She stopped with a choked cry, and Master Den picked up her sorry tale. "The damage was extensive, but ill-thought. Master Markko raged within the witch-finder's own mind for putting the boy beyond questioning. He left with Hmishi on a stretcher and the healer Adar to tend him."
"And Shou?" They spoke in whispers as the emperor listened to Habiba's questioning of the prisoners, neither letting on who commanded whom, or what force had taken the camp.
Carina opened her hand, as if to let go of some truth. "Tsu-tan could not identify him, but his master made a puppet of his lieutenant's body, and even at a distance saw through the merchant's disguise."
"If Markko saw him through the witch-finder's eyes, he would have known him." Llesho told her what the rescuers had already discussed. "They met after the battle on the outskirts of Shan Province." Shou had worn a different disguise then.
"Tsu-tan called him 'General,'" Carina confirmed Llesho's observation. "Shou insisted that he had lost his post for smuggling. Markko, through his witch-finder, tried for a day and a night to force the truth from him, but Shou resisted both physical and mental attack. At the end, he admitted to spying for the empire, but never gave away his secret."

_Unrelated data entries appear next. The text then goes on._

Carbon fixation pathways in prokaryotes in Pseudomonas sp. UW4
Subsystem of Path2Models BMID000000142352, a genome-scale metabolic model of Pseudomonas sp. UW4. It holds 28 reactions and 76 genes.
The model assigns no subsystems; reactions are grouped by the KEGG pathway of their KEGG reaction. Arrows are two-way because the pipeline did not curate directions.

- ADP + phosphate + succinyl-CoA(5-) ⇌ CoA + succinate(2-) + ATP in the intracellular. Succinate:CoA ligase (ADP-forming) (EC 6.2.1.4, 6.2.1.5), encoded by PputUW4_03797 or PputUW4_03798.
- H(+) + succinate(2-) + FAD ⇌ H(+) + FADH2 + fumarate(2-) in the intracellular. Succinate:(acceptor) oxidoreductase (EC 1.3.5.1, 1.3.99.1), encoded by PputUW4_03802 or PputUW4_03803 or PputUW4_03804 or PputUW4_03805.
- H2O + fumarate(2-) ⇌ (S)-malate in the intracellular. (S)-malate hydro-lyase (fumarate-forming) (EC 4.2.1.2), encoded by PputUW4_01343 or PputUW4_04340.
- succinyl-CoA(5-) + (S)-malate ⇌ (S)-malyl-CoA + succinate(2-) in the intracellular. succinyl-CoA:malate CoA-transferase (EC 2.8.3.-), encoded by PputUW4_03797 or PputUW4_03798.
- H2O + cis-aconitate(3-) ⇌ isocitrate(3-) in the intracellular. isocitrate hydro-lyase (cis-aconitate-forming) (EC 4.2.1.3), encoded by PputUW4_02915 or PputUW4_03534 or PputUW4_03656.
- CO(2) + 2-oxoglutarate + NADPH ⇌ NADP(+) + isocitrate(3-) in the intracellular. Isocitrate:NADP+ oxidoreductase (decarboxylating) (EC 1.1.1.42), encoded by PputUW4_01821 or PputUW4_01822.
- H(+) + malonyl-CoA(5-) + NADPH ⇌ CoA + 3-oxopropanoate + NADP(+) in the intracellular. 3-oxopropanoate:NADP+ oxidoreductase (CoA-malonylating) (EC 1.2.1.-, 1.2.1.18, 1.2.1.75), encoded by PputUW4_00601 or PputUW4_00607 or PputUW4_02230.
- (6R)-5,10-methylenetetrahydrofolate + NADP(+) ⇌ (6R)-5,10-methenyltetrahydrofolate + NADPH in the intracellular. 5,10-methylenetetrahydrofolate:NADP+ oxidoreductase (EC 1.5.1.5), encoded by PputUW4_01708.
- H2O + (6R)-5,10-methenyltetrahydrofolate ⇌ H(+) + 10-formyltetrahydrofolate(2-) in the intracellular. 5,10-Methenyltetrahydrofolate 5-hydrolase (decyclizing) (EC 3.5.4.9, 6.3.4.3), encoded by PputUW4_01708.
- ATP + formate + (6S)-5,6,7,8-tetrahydrofolate ⇌ 10-formyltetrahydrofolate(2-) + ADP + phosphate in the intracellular. Formate:tetrahydrofolate ligase (ADP-forming) (EC 3.5.4.9, 6.3.4.3), encoded by PputUW4_00547 or PputUW4_00977 or PputUW4_03785.
- formate + NADP(+) ⇌ CO(2) + NADPH in the intracellular. formate:NADP+ oxidoreductase (EC 1.2.1.2, 1.2.1.43), encoded by PputUW4_00910 or PputUW4_00911 or PputUW4_00912 or PputUW4_00913 or PputUW4_00914 or PputUW4_02556 or PputUW4_02557 or PputUW4_02558 or PputUW4_02559.
- H(+) + oxaloacetate + phosphate ⇌ CO(2) + H2O + phosphoenolpyruvate in the intracellular. phosphate:oxaloacetate carboxy-lyase (adding phosphate;phosphoenolpyruvate-forming) (EC 4.1.1.31), encoded by PputUW4_01057 or PputUW4_00211.
- H(+) + CO(2) + reduced ferredoxin + acetyl-CoA(4-) ⇌ CoA + oxidized ferredoxin + pyruvate in the intracellular. pyruvate:ferredoxin 2-oxidoreductase (CoA-acetylating) (EC 1.2.7.-, 1.2.7.1), encoded by PputUW4_00394 or PputUW4_00395 or PputUW4_02965 or PputUW4_03799 or PputUW4_04151 or PputUW4_05411.
- 2 H(+) + CO(2) + 2 reduced ferredoxin + succinyl-CoA(5-) ⇌ CoA + 2 oxidized ferredoxin + 2-oxoglutarate in the intracellular. 2-oxoglutarate:ferredoxin oxidoreductase (decarboxylating) (EC 1.2.7.3), encoded by PputUW4_02965 or PputUW4_03799 or PputUW4_03800 or PputUW4_03801 or PputUW4_05411.
- pyruvate + ATP + bicarbonate ⇌ H(+) + oxaloacetate + ADP + phosphate in the intracellular. Pyruvate:carbon-dioxide ligase (ADP-forming) (EC 6.4.1.1), encoded by PputUW4_05383 or PputUW4_05384.
- CoA + citrate + ATP ⇌ acetyl-CoA(4-) + oxaloacetate + ADP + phosphate in the intracellular. acetyl-CoA:oxaloacetate C-acetyltransferase [(pro-S)-carboxymethyl-forming, ADP-phosphorylating] (EC 2.3.3.8, 4.1.3.6), encoded by PputUW4_03806 or PputUW4_01805 or PputUW4_03343.
- diphosphate(3-) + AMP + acetyl-CoA(4-) ⇌ CoA + acetate + ATP in the intracellular. Acetate:CoA ligase (AMP-forming) (EC 6.2.1.1), encoded by PputUW4_02231 or PputUW4_02462 or PputUW4_04183 or PputUW4_04635.
- CoA + acetoacetyl-CoA(4-) ⇌ 2 acetyl-CoA(4-) in the intracellular. Acetyl-CoA:acetyl-CoA C-acetyltransferase (EC 2.3.1.16, 2.3.1.9), encoded by PputUW4_00575 or PputUW4_01341 or PputUW4_01593 or PputUW4_01654 or PputUW4_01695 or PputUW4_01994 or PputUW4_02464 or PputUW4_03684.
- CoA + acetyl phosphate(2-) ⇌ acetyl-CoA(4-) + phosphate in the intracellular. acetyl-CoA:phosphate acetyltransferase (EC 2.3.1.8), encoded by PputUW4_00798.
- H(+) + malonyl-CoA(5-) + ADP + phosphate ⇌ acetyl-CoA(4-) + ATP + bicarbonate in the intracellular. Acetyl-CoA:carbon-dioxide ligase (ADP-forming) (EC 6.4.1.2), encoded by PputUW4_00552 or PputUW4_00553 or PputUW4_01104 or PputUW4_03441.
- H2O + pyruvate + ATP ⇌ 2 H(+) + AMP + phosphoenolpyruvate + phosphate in the intracellular. ATP:pyruvate,water phosphotransferase (EC 2.7.9.2), encoded by PputUW4_03653 or PputUW4_03823 or PputUW4_04336.
- H2O + cis-aconitate(3-) ⇌ citrate in the intracellular. citrate hydro-lyase (cis-aconitate-forming) (EC 4.2.1.3, 4.2.1.4), encoded by PputUW4_02915 or PputUW4_03534 or PputUW4_03656.
- H(+) + NADH(2-) + acetoacetyl-CoA(4-) ⇌ (S)-3-hydroxybutanoyl-CoA(4-) + NAD(+) in the intracellular. (S)-3-Hydroxybutanoyl-CoA:NAD+ oxidoreductase (EC 1.1.1.157, 1.1.1.211, 1.1.1.35), encoded by PputUW4_03523 or PputUW4_03683 or PputUW4_03317 or PputUW4_05035.
- H2O + crotonoyl-CoA(4-) ⇌ (S)-3-hydroxybutanoyl-CoA(4-) in the intracellular. (S)-3-Hydroxybutanoyl-CoA hydro-lyase (EC 4.2.1.-, 4.2.1.116, 4.2.1.17, 4.2.1.55), encoded by PputUW4_01690 or PputUW4_01692 or PputUW4_02466 or PputUW4_02788 or PputUW4_03523 or PputUW4_03679 or PputUW4_03683.
- H(+) + NADH(2-) + (6R)-5,10-methylenetetrahydrofolate ⇌ 5-methyltetrahydrofolate(2-) + NAD(+) in the intracellular. 5-methyltetrahydrofolate:NAD+ oxidoreductase (EC 1.5.1.20), encoded by PputUW4_05079.
- (R)-methylmalonyl-CoA(5-) ⇌ (S)-methylmalonyl-CoA(5-) in the intracellular. Methylmalonyl-CoA epimerase (EC 5.1.99.1), encoded by PputUW4_02170.
- H2O + acryloyl-CoA(4-) ⇌ 3-hydroxypropanoyl-CoA(4-) in the intracellular. 3-Hydroxypropionyl-CoA hydro-lyase (EC 4.2.1.116, 4.2.1.17), encoded by PputUW4_01690 or PputUW4_01692 or PputUW4_02466 or PputUW4_02788 or PputUW4_03523 or PputUW4_03679 or PputUW4_03683.
- (3S)-citramalyl-CoA(5-) ⇌ mesaconyl-C4-CoA + H2O in the intracellular. (3S)-citramalyl-CoA hydro-lyase (mesaconyl-C4-CoA-forming), encoded by PputUW4_03342.

Genes: PputUW4_02231, PputUW4_02462, PputUW4_04183, PputUW4_04635, PputUW4_03797, PputUW4_03798, PputUW4_01343, PputUW4_04340, PputUW4_02915, PputUW4_03534, PputUW4_03656, PputUW4_05383, PputUW4_05384, PputUW4_03523, PputUW4_03683, PputUW4_03317, PputUW4_05035, PputUW4_01690, PputUW4_01692, PputUW4_02466, PputUW4_02788, PputUW4_03679, PputUW4_00575, PputUW4_01341, PputUW4_01593, PputUW4_01654, PputUW4_01695, PputUW4_01994, PputUW4_02464, PputUW4_03684, PputUW4_02170, PputUW4_00798, PputUW4_01821, PputUW4_01822, PputUW4_01057, PputUW4_00211, PputUW4_03653, PputUW4_03823, PputUW4_04336, PputUW4_00552, PputUW4_00553, PputUW4_01104, PputUW4_03441, PputUW4_00601, PputUW4_00607, PputUW4_02230, PputUW4_03802, PputUW4_03803, PputUW4_03804, PputUW4_03805, PputUW4_05079, PputUW4_01708, PputUW4_00547, PputUW4_00977, PputUW4_03785, PputUW4_00394, PputUW4_00395, PputUW4_02965, PputUW4_03799, PputUW4_04151, PputUW4_05411, PputUW4_03806, PputUW4_01805, PputUW4_03343, PputUW4_03800, PputUW4_03801, PputUW4_00910, PputUW4_00911, PputUW4_00912, PputUW4_00913, PputUW4_00914, PputUW4_02556, PputUW4_02557, PputUW4_02558, PputUW4_02559, PputUW4_03342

"Timing worked to our advantage," Master Den added. "The Harnish raiders who tried to force a confession from Hmishi had no reason to suspect that Shou was more than he professed. Tsu-tan believed Hmishi and Lling were simple slaves as they had been on Pearl Island. He knew nothing of Adar or Carina. Markko knew Shou as the emperor's general, but none of the other prisoners. So he accepted Tsu-tan's conclusion, that the provincial general and imperial spy had taken advantage of a chance encounter to use as decoys a pair of traveling healers with a couple of Thebin slaves. It never occurred to either of them, at that point, to question the Thebins about Shou's identity."
"They never would have given him away." Their companions must know that, of course, but Llesho thought it needed saying anyway.

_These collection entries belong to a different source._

- 2.8637e-08 prot_Q9H845 [extracellular] + pmet_HMR_3250 [mitochondria] -> FADH2 [mitochondria] + trans,cis-hexadeca-2,9-dienoyl-CoA [mitochondria]. (No3), encoded by ACAD9.
- 1.8769e-05 prot_P55084 [extracellular] + pmet_HMR_3247 [mitochondria] -> acetyl-CoA [mitochondria] + palmitoleoyl-CoA [mitochondria]. (No2), encoded by HADHB.
- 1.8769e-05 prot_P42765 [extracellular] + pmet_HMR_3247 [mitochondria] -> acetyl-CoA [mitochondria] + palmitoleoyl-CoA [mitochondria]. (No3), encoded by ACAA2.
- 2.3837e-06 prot_P40939 [extracellular] + pmet_HMR_3246 [mitochondria] -> 3-oxo-11-cis-octadecenoyl-CoA [mitochondria] + H+ [mitochondria] + NADH [mitochondria]. (No2), encoded by HADHA.
- 1.5288e-07 prot_Q16836 [extracellular] + pmet_HMR_3246 [mitochondria] -> 3-oxo-11-cis-octadecenoyl-CoA [mitochondria] + H+ [mitochondria] + NADH [mitochondria]. (No3), encoded by HADH.
- 4.9017e-08 prot_P30084 [extracellular] + pmet_HMR_3245 [mitochondria] -> (S)-3-hydroxy-11-cis-octadecenoyl-CoA [mitochondria]. (No2), encoded by ECHS1.
- 1.4468e-05 prot_P11310 [extracellular] + pmet_HMR_3244 [mitochondria] -> FADH2 [mitochondria] + trans,cis-octadeca-2,11-dienoyl-CoA [mitochondria]. (No2), encoded by ACADM.
- 2.8637e-08 prot_Q9H845 [extracellular] + pmet_HMR_3244 [mitochondria] -> FADH2 [mitochondria] + trans,cis-octadeca-2,11-dienoyl-CoA [mitochondria]. (No3), encoded by ACAD9.
- 1.8769e-05 prot_P55084 [extracellular] + pmet_HMR_3243 [mitochondria] -> acetyl-CoA [mitochondria] + cis-vaccenoyl-CoA [mitochondria]. (No2), encoded by HADHB.
- 1.8769e-05 prot_P42765 [extracellular] + pmet_HMR_3243 [mitochondria] -> acetyl-CoA [mitochondria] + cis-vaccenoyl-CoA [mitochondria]. (No3), encoded by ACAA2.
- 2.3837e-06 prot_P40939 [extracellular] + pmet_HMR_3242 [mitochondria] -> 3-oxo-13-cis-eicosenoyl-CoA [mitochondria] + H+ [mitochondria] + NADH [mitochondria]. (No2), encoded by HADHA.
- 1.5288e-07 prot_Q16836 [extracellular] + pmet_HMR_3242 [mitochondria] -> 3-oxo-13-cis-eicosenoyl-CoA [mitochondria] + H+ [mitochondria] + NADH [mitochondria]. (No3), encoded by HADH.
- 4.9017e-08 prot_P30084 [extracellular] + pmet_HMR_3241 [mitochondria] -> 3(S)-hydroxy-13-cis-eicosenoyl-CoA [mitochondria]. (No2), encoded by ECHS1.
- 1.4468e-05 prot_P11310 [extracellular] + pmet_HMR_3240 [mitochondria] -> FADH2 [mitochondria] + trans,cis-2,13-eicosadienoyl-CoA [mitochondria]. (No2), encoded by ACADM.
- 2.8637e-08 prot_Q9H845 [extracellular] + pmet_HMR_3240 [mitochondria] -> FADH2 [mitochondria] + trans,cis-2,13-eicosadienoyl-CoA [mitochondria]. (No3), encoded by ACAD9.
- (13Z)-eicosenoyl-CoA + O2 -> pmet_HMR_3356 in the peroxisome. (arm), encoded by ACOX3 or ACOX1.
- 12.8601 prot_O15254 [extracellular] + pmet_HMR_3356 [peroxisome] -> H2O2 [peroxisome] + trans,cis-2,13-eicosadienoyl-CoA [peroxisome]. (No1), encoded by ACOX3.
- H2O [peroxisome] + trans,cis-2,13-eicosadienoyl-CoA [peroxisome] + 1.5288e-07 prot_Q08426 [extracellular] -> 3(S)-hydroxy-13-cis-eicosenoyl-CoA [peroxisome]. (No1), encoded by EHHADH.
- 3(S)-hydroxy-13-cis-eicosenoyl-CoA + NAD+ -> pmet_HMR_3358 in the peroxisome. (arm), encoded by EHHADH or HSD17B4.
- 1.5288e-07 prot_Q08426 [extracellular] + pmet_HMR_3358 [peroxisome] -> 3-oxo-13-cis-eicosenoyl-CoA [peroxisome] + H+ [peroxisome] + NADH [peroxisome]. (No1), encoded by EHHADH.
- 3-oxo-13-cis-eicosenoyl-CoA + CoA -> pmet_HMR_3359 in the peroxisome. (arm), encoded by ACAA1 or MYO5B.
- 1.8769e-05 prot_P09110 [extracellular] + pmet_HMR_3359 [peroxisome] -> acetyl-CoA [peroxisome] + cis-vaccenoyl-CoA [peroxisome]. (No1), encoded by ACAA1.
- cis-vaccenoyl-CoA + O2 -> pmet_HMR_3360 in the peroxisome. (arm), encoded by ACOX3 or ACOX1.
- 12.8601 prot_O15254 [extracellular] + pmet_HMR_3360 [peroxisome] -> H2O2 [peroxisome] + trans,cis-octadeca-2,11-dienoyl-CoA [peroxisome]. (No1), encoded by ACOX3.
- H2O [peroxisome] + trans,cis-octadeca-2,11-dienoyl-CoA [peroxisome] + 1.5288e-07 prot_Q08426 [extracellular] -> (S)-3-hydroxy-11-cis-octadecenoyl-CoA [peroxisome]. (No1), encoded by EHHADH.
- (S)-3-hydroxy-11-cis-octadecenoyl-CoA + NAD+ -> pmet_HMR_3362 in the peroxisome. (arm), encoded by EHHADH or HSD17B4.
- 1.5288e-07 prot_Q08426 [extracellular] + pmet_HMR_3362 [peroxisome] -> 3-oxo-11-cis-octadecenoyl-CoA [peroxisome] + H+ [peroxisome] + NADH [peroxisome]. (No1), encoded by EHHADH.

"They didn't," Master Den assured him softly, "But Tsu-tan made him watch what his soldiers did to Hmishi, and through his witch-finder, the magician attacked Shou's mind."

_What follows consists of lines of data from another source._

141. 12-methyl-trans-tetra-dec-2-enoyl-ACP:NAD+ oxidoreductase (A-specific) (rxn05437_c), EC 1.3.1.0
   NADH + H+ + 12-methyl-trans-tetra-dec-2-enoyl-ACP => NAD + 12-methyl-tetra-decanoyl-ACP  (cytosol)
   Genes: 1590_._606_._peg_._358

142. 12-methyl-tetra-decanoyl-ACP:malonyl-[acyl-carrier-protein] C-acyltransferase (decarboxylating) (rxn05379_c), EC 2.3.1.0
   Malonyl-acyl-carrierprotein- + 12-methyl-tetra-decanoyl-ACP => CO2 + ACP + 14-methyl-3-oxo-hexa-decanoyl-ACP  (cytosol)
   Genes: (1590_._606_._peg_._368 or 1590_._606_._peg_._748) and 1590_._606_._peg_._364
Modules complete in this genome
* Serine biosynthesis, glycerate-3P => serine (M00020)
* Cysteine biosynthesis, serine => cysteine (M00021)
* Citrate cycle, first carbon oxidation, oxaloacetate => 2-oxoglutarate (M00010)
* Citrate cycle, second carbon oxidation, 2-oxoglutarate => oxaloacetate (M00011)
* Glyoxylate cycle (M00012)
* Glycolysis, core module involving three-carbon compounds (M00002)
* PRPP biosynthesis, ribose-5P => PRPP (M00005)
* Glycolysis (Embden-Meyerhof pathway), glucose => pyruvate (M00001)
* Pentose phosphate pathway, non-oxidative phase, fructose-6P => ribose-5P (M00007)
* Citrate cycle (TCA cycle, Krebs cycle) (M00009)
* Glycine cleavage system (M00621)
* Phosphate acetyltransferase-acetate kinase pathway, acetyl-CoA => acetate (M00579)
* CAM (Crassulacean acid metabolism), dark (M00168)
* Pyruvate oxidation, pyruvate => acetyl-CoA (M00307)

Habiba had finished with his prisoners, and he called for guards to lead the captives away. When they had gone, Llesho went to the emperor and knelt on one knee. Looking into Shou's eyes for a sign of the man he knew, he whispered, "Have they broken him?"
"No," Shou answered for himself, in a whisper, "but I'm afraid for Tsu-tan's prisoners. Markko will take a long time killing them to get what he wants, and they don't have it to give." Llesho, that was. The Thebin king and whatever else he was to Markko.
"Then we have to get them back first." Llesho kept his voice low, in keeping with the almost secretive mood the emperor had drawn about them with his voice. The power of his will, however, gave force to each word. "And we will. Get them back."
"There is another," Shou nodded, as if listening to inner voices. "His name is Menar."
"Menar?" Llesho asked, unprepared to hear that name.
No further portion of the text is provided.